Rick Reilly Shuts Down Journalism School, Pisses On Journalism's Corpse, Makes Some Shit Up About MLK

Rick Reilly returned yesterday to the University of Colorado's J-School to deliver a speech to graduates. A 1981 alumni himself, Reilly sent out the last pure CU journalism grads, as the program converts to "journalism plus" next year. Gathered from reports by the Denver Post and Daily Camera, here are some of the words of wisdom he imparted:

"When you get out there, all I ask is that you: DON'T WRITE FOR FREE! Nobody asks strippers to strip for free, doctors to doctor for free or professors to profess for free. Have some pride! What you know how to do now is a skill that 99.9 percent of the people don't have. If you do it for free, they won't respect you in the morning. Or the next day. Or the day after that. You sink everybody's boat in the harbor, not just yours. So just DON'T!"

"And don't ever use the word 'enjoy.' Ever."

A professor back in college told him that he was too good for sportswriting.

"I look at my tax return this year and say, 'Pfft, no I'm not," Reilly said.

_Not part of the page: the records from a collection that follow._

Gene list: PMC4903900 F1
Species: Homo sapiens
Database: Enrichr library PFOCR Pathways 2023
Study: PMC4903900
Set type: genes read from a pathway figure of a published paper
Resource: https://pfocr.wikipathways.org/

Genes (9):
- BMI1 (BMI1 proto-oncogene, polycomb ring finger)
- SUZ12 (SUZ12 polycomb repressive complex 2 subunit)
- YY1 (YY1 transcription factor)
- PRC1 (protein regulator of cytokinesis 1)
- EED (embryonic ectoderm development)
- EZH1 (enhancer of zeste 1 polycomb repressive complex 2 subunit)
- EZH2 (enhancer of zeste 2 polycomb repressive complex 2 subunit)
- SIRT1 (sirtuin 1)
- YY2 (YY2 transcription factor)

He told graduates that journalism will always be relevant, and the "digital house of cards will fold" without trained professionals to dig up documents, check facts, interview people and write well. Bloggers who hold down couch springs in their mothers' basements and write for a few people, he said, aren't carrying out those duties.

"One of my rules is to write sentences that have never been uttered before in the history of the English language. . . . So when you get out there, say things people have NEVER said before, like: 'Tiger, I'd like you to meet my sister.' 'Brett Favre has finally made up his mind.'"

Young journalists, the biggest present you give yourselves as you head out into the workplace is to NEVER FUCKING LISTEN TO RICK REILLY. His big advice about not writing sentences people have already read? Reilly has made a career of writing sentences people have already read. Here are a few selected instances of Reilly's never-before-uttered sentences.

Foreword to The Best American Sports Writing 2002:

Never Write a Sentence You've Already Read.

That was said by Oscar Wilde, but it's still the best way to make words jump off the page and squirt grapefruit juice in the reader's face. Why write: "He beat the crap out of the guy" when it's so much more fun to write: "He turned the guy into six feet of lumps"?

Interview with Dan Patrick, June 13, 2007:

Patrick: "How about the column, ‘Things that you will never see,' and you wrote an entire column on that?"

Reilly: "Oh yeah, sorry. That was pretty good. Thank you."

Patrick: "OK, so you stole that."

Reilly: "No. I changed it to ‘Sentences that have never been uttered.'"

Interview with Neil Best, February 20, 2009:

"I've been doing this for 30 years and my No. 1 goal in writing is to never write a sentence you've already read...
"I don't know if the guy wants me to just write sentences that everybody's already read..."

SportsNation chat on ESPN.com, April 22, 2009:

My #1 rule is something Oscar Wilde once said: "Never write a sentence you've already read."

Letter to an aspiring writer, 2011:

I emailed Rick from SI for writing advice and he gave me something great. He said, "never write a line you've already read."

No, journalism will always need "trained professionals to check facts and write well," trained professionals like Rick Reilly who traffic in recycled material and fake MLK quotes. Reilly was on Colin Cowherd's show yesterday, and had this exchange:

Cowherd: Did you have a problem with Americans cheering for the death, even if it's for an evil guy like Osama Bin Laden?

Reilly: Well, I immediately thought of Martin Luther King, I think it was him, who said, 'No matter what, no matter if it's...even if it's my most hated enemy, I will never cheer for a death." That's the first thing I thought.

It's unlikely that the King quote was Reilly first thought, because it wasn't a King quote at all. He, like the rest of us holding down couch springs in our mothers' basements (at least the fourth time he's used that reference, by the way), saw it on Twitter and unthinkingly parroted it. Unfortunately for Reilly, by the time he was parroting it on the radio, the quote had already been thoroughly debunked.

That's "journalism plus," people.

One of the sprightly CU grads was thrilled with Reilly's speech, telling a reporter, "[Reilly] has been around a lot so he really has a lot to teach about writing."

Now that's a sentence we definitely haven't read before.